Tuberculosis is a potentially deadly though curable disease. Each year about 10 million people develop active cases, and 1.6 million people die. In addition, about 1.7 billion people around the world are infected with TB bacteria, which can lie dormant for weeks to years, then become active and cause disease in up to 10 percent of those who are infected.

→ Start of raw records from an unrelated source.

Organism: Homo sapiens
Source: Harmonizome dataset LINCS L1000 CMAP CRISPR Knockout Consensus Signatures
Set type: gene perturbation
Association: gene-gene associations by differential expression of gene A following perturbation of gene B
Measurement: gene expression by L1000 assay

Increased expression (250):
KDM5D, RPS4Y1, EIF1AY, RNF167, CST3, OLFM1, PCP4, FASN, DEGS1, BCHE, DCXR, ZFP36L1, NMU, C4BPA, TMT1A, CLU, CPS1, ZBTB18, RAPSN, TMSB15A, SORD, GSTT1, ACP3, PPP1R3C, DDX3Y,
APMAP, P4HB, ALOX5, GANAB, TBC1D9, MAOA, CPVL, WFDC2, HOMER2, RXRA, COPS7A, H1-0, AKR1B1, APLP2, OGFOD3, INPP5A, TBL1X, KANK2, CTSH, EPAS1, ABCB6, PRDX2, IGFBP2, CCDC47, TGM2,
NHS, OLFM4, ESR1, SERPIND1, PGC, CHKB, PRKAR1A, PRKCB, KLK2, ALDH2, CNPY3, LYZ, IMPA2, FLOT2, HELLS, HBB, FAM149A, TIMELESS, IGF1, SMARCD2, LBR, SSBP2, ADI1, FCER1A, PBX1,
RERE, COL18A1, TACSTD2, MAZ, GATA2, HP, LTBP2, ICMT, SLCO1B3, ZCCHC24, LPCAT1, SERPINF2, SLC24A3, CYP2A6, CYP4B1, ACAD8, KLK3, ANGEL2, HDAC6, CHRDL1, FADS1, GNAO1, CYP2B6, CNNM3, BAD,
SRPRA, VKORC1, EPHB2, SLC27A5, METRN, TFPI, EPHX1, SLC2A4RG, KAZN, GPSM2, MYCL, TGFBI, FBXO5, CRLF1, SLC37A4, SLC25A11, HSD11B1, CRYM, NUCKS1, VWA1, B3GNT1, USP9Y, AQP1, ELOVL6, RPS6KA2,
HYOU1, NAGA, SFTPA2, COL6A2, TARDBP, RDH11, RAD23B, MYO5C, NUMA1, CD302, POLR2L, GLB1L2, ITIH3, CSGALNACT1, RTN1, AKR7A2, PLAAT1, TRMT5, NKX3-1, FKBP1B, CYP2E1, KIF20A, FOXM1, NIPSNAP2, HAL,
ASGR1, SEMA4C, NLGN4X, AQP9, SPC25, ASRGL1, SFTPC, SYBU, HADHA, SCNN1A, MLF2, LIG1, ERBB3, ALDH4A1, TTTY15, CLSTN1, IDH2, ALDH1A3, TPSAB1, HLA-DPA1, AKT1, COQ2, PER3, DHCR24, DVL1,
PTPN13, ALCAM, DCLK1, MCM5, APOC2, SLC19A1, HSD17B4, GNG10, ST6GAL1, CTDNEP1, PHB2, THYN1, PDE2A, OTUD3, ARHGAP29, DPT, PIMREG, SCARA3, COL4A3, SMARCA1, STEAP3, NDRG3, UCP2, TNS1, ANXA6,
FGG, IGFBP1, MPZL2, RNF130, LMNB1, ENO2, HPN, FOXA1, DPYD, DCAF11, THAP7, CMTM6, SUOX, CCNF, PSRC1, MGP, HGSNAT, POLD2, SLC3A1, PCCB, IPO9, RPA1, SCAND1, PIN1, CD99,
ACADVL, WNT5A, ARID1A, GPD1L, TRIM28, KHK, CHD8, NUSAP1, CCR2, CCL19, EIF2AK2, CHN2, GATM, ADGRA3, NFE2L2, H1-10, KCND3, HAMP, CYP4F3, TM7SF2, CPNE1, RAB13, COL1A2, NRGN, CYFIP2

Decreased expression (249):
HSPA1A, ADM, CHP1, ATF3, ABLIM1, XIC, ISG20, IFI27, KRT14, INHBA, MAP7, THBS1, CXCL8, FABP5, DSP, NRCAM, TM4SF1, CLIC5, HTRA1, PI3, RSAD2, S100P, CCN2, IFIT3, IFIT1,
KLF4, EGR1, CRYAB, KLF6, AOC1, GADD45A, MAFF, POSTN, TFRC, LGALS4, GCNT3, CA2, S100A8, FABP4, MARCKS, IFI6, LXN, ANXA1, CTSD, CEACAM5, HSP90AA1, KLK10, F2RL1, GPRC5A, COG7,
PMAIP1, ISG15, SERPINB1, EMP1, ANGPT1, DNAJB2, BAMBI, CD69, GATA6, ASS1, NEDD9, SPRR3, OPTN, COL11A1, FXYD3, CARMIL1, SNAI2, S100A10, SFRP4, MX1, HMGCS2, CEACAM1, S100A9, CHGB, SLC2A5,
KRT5, KRT16, IFI44L, RRAGD, HSPA2, KLF9, MAGEA3, KRT20, MIR22HG, SAT1, RFTN1, H2AC6, CCNA2, TPD52, PTGER4, ABHD4, TSPAN8, SPRR1A, LRRN3, RELB, SPRR1B, TAGLN, FGF9, IL32, RGCC,
ID3, CD59, RGS4, TRIM29, TNNC1, MAP1LC3B, HTR2B, RTCA, ETHE1, FNDC3B, SSR3, FN1, RALA, CLTB, ACTA2, PARP12, EGR2, CLCA4, GPX2, RBM34, CEACAM7, PITX3, IER5, IKBKE, GPA33,
DDIT3, JUNB, LGALS13, KLF5, DSG3, TIMM22, SERPINB5, AKR1B10, MFAP5, RIPK2, KRT17, EIF2S3, RGS1, TUBB2A, COL10A1, FGFBP1, GOLT1B, TOX, MVP, SWAP70, BEX4, S100A7, IMPA1, CEMIP, TIPARP,
PALLD, PERP, CDH17, ZG16, CEACAM6, SIK1, XAF1, HEPH, INPP4B, TIMP3, IRF1, CMAHP, OASL, COL5A2, LMCD1, MMP1, THBS2, SLC38A1, NPR3, RAB1A, TUBB2B, SGCE, HOPX, SAMD9, MS4A12,
SERPINB2, PAPSS2, UPP1, GJA1, FGF1, SLC12A2, DYNLL1, SMC1A, TTN, RTN2, COG5, IRF6, PTPN7, ECM1, TRIM16, SEPTIN11, TNIP1, MYO1B, GUCA2A, TNFSF4, MMP11, PLAU, BCL2A1, MLLT3, PCK1,
ATP6V1C1, AREG, MUC13, EDN1, BMP2, TUFT1, SLN, RASGRP3, PKP2, FAR2, RHOBTB3, SPINK2, CEBPG, BTG1, CA4, KRT6A, MCL1, S100A14, GABRP, HBEGF, EPS8L2, PIM1, UBE2L6, ZNF706, PTP4A1,
RGS13, KLHL24, ARL14, CXCL10, H1-2, LRRC8D, CST1, EVI2A, TMEM140, ANK2, NMD3, H2BC5, CNTN1, IFRD1, RCAN1, DEPP1, RAI14, GBP2, CASP7, BEX3, RND3, HSD11B2, RHOF, CXCL5

Gene list: AP3B1
adaptor-related protein complex 3, beta 1 subunit. This gene encodes a protein that may play a role in organelle biogenesis associated with melanosomes, platelet dense granules, and lysosomes. The encoded protein is part of the heterotetrameric AP-3 protein complex which interacts with the scaffolding protein clathrin. Mutations in this gene are associated with Hermansky-Pudlak syndrome type 2. Two transcript variants encoding different isoforms have been found for this gene. [provided by RefSeq, Nov 2012] (NCBI Entrez Gene Database, 8546)
Link: https://ncbi.nlm.nih.gov/gene/8546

Today, people who contract tuberculosis typically take a course of drugs for six to eight months. However, the length of treatment means some patients don't stick with the therapy or may develop adverse effects from drug toxicity. Some may develop resistance to the drugs, requiring changes in the drug regimen that can lengthen the treatment to as long as two years. Even worse, there is a high fatality rate among those with drug-resistant TB.
In new research, UCLA scientists have reported finding a way to significantly reduce the duration of treatment by using an approach called "artificial intelligence-parabolic response surface." This data analysis method identifies which drug combinations work synergistically -- that is, individual drugs working together in a way that is more potent than the sum of their individual potencies. The method, when used in cell culture and subsequently mouse models of TB, allowed researchers to quickly identify three- or four-drug combinations among billions of possible combinations of drugs and doses, that significantly cut the duration of TB therapy. These regimens are suitable for treating both drug-sensitive TB and most cases of drug-resistant TB -- that is, they are "universal" regimens -- and are up to five times faster than the currently available standard treatment.

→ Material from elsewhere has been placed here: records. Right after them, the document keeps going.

Organism: Homo sapiens
Source: Enrichr library LINCS L1000 Chem Pert
Set type: genes differentially expressed after treatment with a drug or compound
Resource: https://clue.io/

Up-regulated or higher (25):
CEACAM5, CRABP1, CRABP2, CRIP1, CXCL8, GFOD1, HTATIP2, IGHD, KLK11, KLK6, LCN2, MGP, PCP4, PDZK1IP1, PI3, RARRES1, RARRES2, RBP1, SERPINB3, SERPINB4, SKIC8, TBL1X, TGM2, TMEM45A, TUBB2A

Down-regulated or lower (41):
- ADD3 (adducin 3)
- COQ8A (coenzyme Q8A)
- CSTA (cystatin A)
- CXCL10 (C-X-C motif chemokine ligand 10)
- CXCL11 (C-X-C motif chemokine ligand 11)
- CXCL9 (C-X-C motif chemokine ligand 9)
- CYBB (cytochrome b-245 beta chain)
- DKK1 (dickkopf Wnt signaling pathway inhibitor 1)
- DPYD (dihydropyrimidine dehydrogenase)
- DUSP6 (dual specificity phosphatase 6)
- EEF1A2 (eukaryotic translation elongation factor 1 alpha 2)
- EGR1 (early growth response 1)
- EIF5 (eukaryotic translation initiation factor 5)
- EREG (epiregulin)
- FHL1 (four and a half LIM domains 1)
- FOSL1 (FOS like 1, AP-1 transcription factor subunit)
- GBP1 (guanylate binding protein 1)
- GRB7 (growth factor receptor bound protein 7)
- GZMB (granzyme B)
- HMGA2 (high mobility group AT-hook 2)
- JUN (Jun proto-oncogene, AP-1 transcription factor subunit)
- KRT18 (keratin 18)
- MARCKS (myristoylated alanine rich protein kinase C substrate)
- MMP9 (matrix metallopeptidase 9)
- MYC (MYC proto-oncogene, bHLH transcription factor)
- MYOF (myoferlin)
- PFKFB3 (6-phosphofructo-2-kinase/fructose-2,6-biphosphatase 3)
- PHLDA1 (pleckstrin homology like domain family A member 1)
- PLAU (plasminogen activator, urokinase)
- PRR15L (proline rich 15 like)
- RAP1GAP2 (RAP1 GTPase activating protein 2)
- SAMD4A (sterile alpha motif domain containing 4A)
- SLC7A7 (solute carrier family 7 member 7)
- SNAP25 (synaptosome associated protein 25)
- SPRED2 (sprouty related EVH1 domain containing 2)
- SPRY2 (sprouty RTK signaling antagonist 2)
- STX1A (syntaxin 1A)
- TGFBR2 (transforming growth factor beta receptor 2)
- TLR4 (toll like receptor 4)
- UGCG (UDP-glucose ceramide glucosyltransferase)
- WASF3 (WASP family member 3)

Gene list: LJP005 HS578T 3H-PD-184352-0.12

"If our findings are replicated in human studies, patients will be cured much faster, be more likely to adhere to the drug regimen, suffer less drug toxicity, and be less likely to develop drug-resistant TB," said Dr. Marcus Horwitz, distinguished professor of medicine and microbiology, immunology & molecular genetics at the David Geffen School of Medicine at UCLA, and the study's senior author.
The study is published in the peer-reviewed PLOS One.
The artificial intelligence-parabolic response surface platform was developed by co-author Chih-Ming Ho, distinguished research professor of mechanical and aerospace engineering at the UCLA Henry Samueli School of Engineering. The platform has been applied to infectious diseases, cancers and organ transplants.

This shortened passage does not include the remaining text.